## Brief
Everything from the first line of the material below through the line containing "4-methyl-2-oxopentanoate + L-glutamate" is to be printed exactly, and nothing more.

-*-

One subsystem of Path2Models BMID000000140244, a genome-scale metabolic model of Rhodobacter sphaeroides (strain KD131 / KCTC 12085): 3 reactions and 5 genes.
The model assigns no subsystems; reactions are grouped by the KEGG pathway of their KEGG reaction. Arrows are two-way because the pipeline did not curate directions.

1. L-Valine:2-oxoglutarate aminotransferase, EC 2.6.1.42, 2.6.1.6
   3-methyl-2-oxobutanoate + L-glutamate <-> L-valine zwitterion + 2-oxoglutarate  (intracellular)
   Genes: RSKD131_0532 or RSKD131_2536 or RSKD131_2613 or MetaCyc_GH1P_2568_MONOMER or MetaCyc_GH1P_2645_MONOMER

2. L-Isoleucine:2-oxoglutarate aminotransferase, EC 2.6.1.42, 2.6.1.67
   2-oxoglutarate + L-isoleucine zwitterion <-> (S)-3-methyl-2-oxovalerate + L-glutamate  (intracellular)
   Genes: RSKD131_0532 or RSKD131_2536 or RSKD131_2613 or MetaCyc_GH1P_2568_MONOMER or MetaCyc_GH1P_2645_MONOMER

3. L-Leucine:2-oxoglutarate aminotransferase, EC 2.6.1.42, 2.6.1.6, 2.6.1.67
   4-methyl-2-oxopentanoate + L-glutamate <-> L-leucine zwitterion + 2-oxoglutarate  (intracellular)
   Genes: RSKD131_0532 or RSKD131_2536 or RSKD131_2613 or MetaCyc_GH1P_2568_MONOMER or MetaCyc_GH1P_2645_MONOMER

Subsystem: Glucosinolate biosynthesis
SRR9205896.asm1 (Gibbons-Lab/2021_microbiome_course_data): Redox Metabolism
Organism: an organism or community that the file does not name
7 reactions and 7 genes.
The model file names no subsystems; reactions are grouped by the subsystem or pathway that their identifiers have in BiGG, VMH, KEGG or MetaCyc.

reaction | equation | compartment | EC | gene rule | PMID
Aldehyde dehydrogenase  formaldehyde  NAD | Formaldehyde + H2O + Nicotinamide adenine dinucleotide -> Formate + 2 H+ + Nicotinamide adenine dinucleotide - reduced | cytosol | 1.2.1.46 | k141_103_116 or k141_92_4 | -
CYTBD2 | 2 H+ [cytosol] + Menaquinol 8 [cytosol] + 0.5 O2 [cytosol] -> H2O [cytosol] + 2 H+ [extracellular space] + Menaquinone 8 [cytosol] | several | - | k141_2_63 | -
MYCTR | 2 Mycothiol (reduced) + Nicotinamide adenine dinucleotide phosphate <-> H+ + Mycothiol (oxidized - dimer) + Nicotinamide adenine dinucleotide phosphate - reduced | cytosol | - | k141_134_31 | -
MYCTR2 | Oxidized glutathione + 2 Mycothiol (reduced) -> 2 Reduced glutathione + Mycothiol (oxidized - dimer) | cytosol | - | k141_134_31 | -
Nitronate Monooxygenase | Ethanolamine + Reduced FMN + O2 -> Acetaldehyde + FMN C17H19N4O9P + Nitrite + 6 H+ | cytosol | - | k141_106_5 or k141_134_44 | -
CMCBTFL | Carboxymycobactin T (R=8 carbon, final carbon is carboxyl group) [cytosol] + Iron (Fe3+) [extracellular space] -> Iron(III) chelated carboxymycobactin T (R=8 carbon, final carbon is carboxyl group) [cytosol] | several | - | k141_43_23 | -
CMCBTFU | Iron(III) chelated carboxymycobactin T (R=8 carbon, final carbon is carboxyl group) -> Carboxymycobactin T (R=8 carbon, final carbon is carboxyl group) + Iron (Fe3+) + H+ | cytosol | - | k141_43_23 | -

Genes: k141_103_116, k141_92_4, k141_43_23, k141_2_63, k141_134_31, k141_106_5, k141_134_44
Pyrimidine metabolism in Borreliella burgdorferi B31
Subsystem of Borrelia burgdorferi B31 (ModelSEED/ProjectNotebooks), a genome-scale metabolic model of Borreliella burgdorferi B31. It holds 26 reactions and 14 genes.
The model file names no subsystems; reactions are grouped by the subsystem or pathway that their identifiers have in BiGG, VMH, KEGG or MetaCyc.

reaction | equation | compartment | EC | gene rule | PMID
ITP:cytidine 5'-phosphotransferase | Cytidine + ITP <=> IDP + CMP | cytosol | 2.7.1.48 | peg_1203 or peg_512 | -
ITP:uridine 5'-phosphotransferase | ITP + Uridine <=> UMP + IDP | cytosol | 2.7.1.48 | peg_399 | -
GTP:uridine 5'-phosphotransferase | GTP + Uridine <=> GDP + UMP | cytosol | 2.7.1.48 | peg_399 | -
ATP:uridine 5'-phosphotransferase | ATP + Uridine <=> ADP + UMP | cytosol | 2.7.1.48 | peg_399 | -
ATP:nucleoside-phosphate phosphotransferase | ATP + UMP <=> UDP + ADP | cytosol | 2.7.4.14, 2.7.4.22, 2.7.4.4 | GAP | -
Uracil hydro-lyase (adding D-ribose 5-phosphate) | ribose-5-phosphate + Uracil <=> Pseudouridine 5'-phosphate + H2O | cytosol | 3.2.-.-, 4.2.1.70 | peg_1187 or peg_396 or peg_1199 or peg_402 or peg_513 | -
Cytidine aminohydrolase | Cytidine + H+ + H2O => NH3 + Uridine | cytosol | 3.5.4.5 | peg_1002 | -
ATP:nucleoside-diphosphate phosphatransferase | UDP + ATP <=> UTP + ADP | cytosol | 2.7.4.6 | peg_847 | -
UTP:ammonia ligase(ADP-forming) | UTP + ATP + NH3 <=> Phosphate + 2 H+ + CTP + ADP | cytosol | 6.3.4.2 | peg_959 | -
ATP:nucleoside-diphosphate phosphatransferase | CDP + ATP <=> CTP + ADP | cytosol | 2.7.4.6 | peg_847 | -
UTP:ammonia ligase(ADP-forming) | UTP + ATP + H2O + L-Glutamine => Phosphate + 2 H+ + L-Glutamate + CTP + ADP | cytosol | 6.3.4.2 | peg_959 | -
UTP:cytidine 5'-phosphotransferase | Cytidine + UTP <=> UDP + CMP | cytosol | 2.7.1.48 | peg_399 | -
ATP:nucleoside-diphosphate phosphatransferase | dUDP + ATP <=> ADP + dUTP | cytosol | 2.7.4.6 | peg_847 | -
ATP:CMP phosphotransferase | ATP + CMP <=> CDP + ADP | cytosol | 2.7.4.14, 2.7.4.25 | peg_1203 or peg_512 | -
2'-Deoxycytidine diphosphate:oxidized-thioredoxin 2'-oxidoreductase | trdrd + CDP => dCDP + H2O + trdox | cytosol | 1.17.4.1 | GAP | -
ATP:nucleoside-diphosphate phosphatransferase | dCDP + ATP <=> dCTP + ADP | cytosol | 2.7.4.6 | peg_847 | -
ATP:CMP phosphotransferase | dCMP + ATP <=> dCDP + ADP | cytosol | 2.7.4.14, 2.7.4.25 | peg_1203 or peg_512 | -
TRDR | NADPH + H+ + trdox <=> NADP + trdrd | cytosol | 1.6.4.5, 1.8.1.9 | peg_899 | -
ATP:cytidine 5'-phosphotransferase | Cytidine + ATP <=> ADP + CMP | cytosol | 2.7.1.-, 2.7.1.213, 2.7.1.48 | peg_399 | -
GTP:cytidine 5'-phosphotransferase | Cytidine + GTP <=> GDP + CMP | cytosol | 2.7.1.-, 2.7.1.48 | peg_399 | -
2'-Deoxycytidine 5'-monophosphate phosphohydrolase | dCMP + H2O => Phosphate + H+ + Deoxycytidine | cytosol | 3.1.3.-, 3.1.3.5 | GAP | -
Deoxycytidine aminohydrolase | H+ + H2O + Deoxycytidine => NH3 + Deoxyuridine | cytosol | 3.5.4.14, 3.5.4.5 | peg_1002 | -
ATP:deoxyuridine 5'-phosphotransferase | ATP + Deoxyuridine <=> dUMP + ADP | cytosol | 2.7.1.21 | GAP | -
5,10-methylenetetrahydrofolate,FADH2:dUMP C-methyltransferase | 5-10-Methylenetetrahydrofolate + dUMP + FADH2 <=> Tetrahydrofolate + FAD + dTMP | cytosol | 2.1.1.148 | GAP | -
ATP:dTMP phosphotransferase | ATP + dTMP <=> ADP + dTDP | cytosol | 2.7.4.12, 2.7.4.13, 2.7.4.9 | peg_1177 | -
ATP:nucleoside-diphosphate phosphatransferase | ATP + dTDP <=> ADP + TTP | cytosol | 2.7.4.6 | peg_847 | -

Genes: peg_899, peg_1002, peg_399, peg_1203, peg_512, peg_1177, peg_847, GAP, peg_959, peg_1187, peg_396, peg_1199, peg_402, peg_513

-*-

## Task result
One subsystem of Path2Models BMID000000140244, a genome-scale metabolic model of Rhodobacter sphaeroides (strain KD131 / KCTC 12085): 3 reactions and 5 genes.
The model assigns no subsystems; reactions are grouped by the KEGG pathway of their KEGG reaction. Arrows are two-way because the pipeline did not curate directions.

1. L-Valine:2-oxoglutarate aminotransferase, EC 2.6.1.42, 2.6.1.6
   3-methyl-2-oxobutanoate + L-glutamate <-> L-valine zwitterion + 2-oxoglutarate  (intracellular)
   Genes: RSKD131_0532 or RSKD131_2536 or RSKD131_2613 or MetaCyc_GH1P_2568_MONOMER or MetaCyc_GH1P_2645_MONOMER

2. L-Isoleucine:2-oxoglutarate aminotransferase, EC 2.6.1.42, 2.6.1.67
   2-oxoglutarate + L-isoleucine zwitterion <-> (S)-3-methyl-2-oxovalerate + L-glutamate  (intracellular)
   Genes: RSKD131_0532 or RSKD131_2536 or RSKD131_2613 or MetaCyc_GH1P_2568_MONOMER or MetaCyc_GH1P_2645_MONOMER

3. L-Leucine:2-oxoglutarate aminotransferase, EC 2.6.1.42, 2.6.1.6, 2.6.1.67
   4-methyl-2-oxopentanoate + L-glutamate <-> L-leucine zwitterion + 2-oxoglutarate  (intracellular)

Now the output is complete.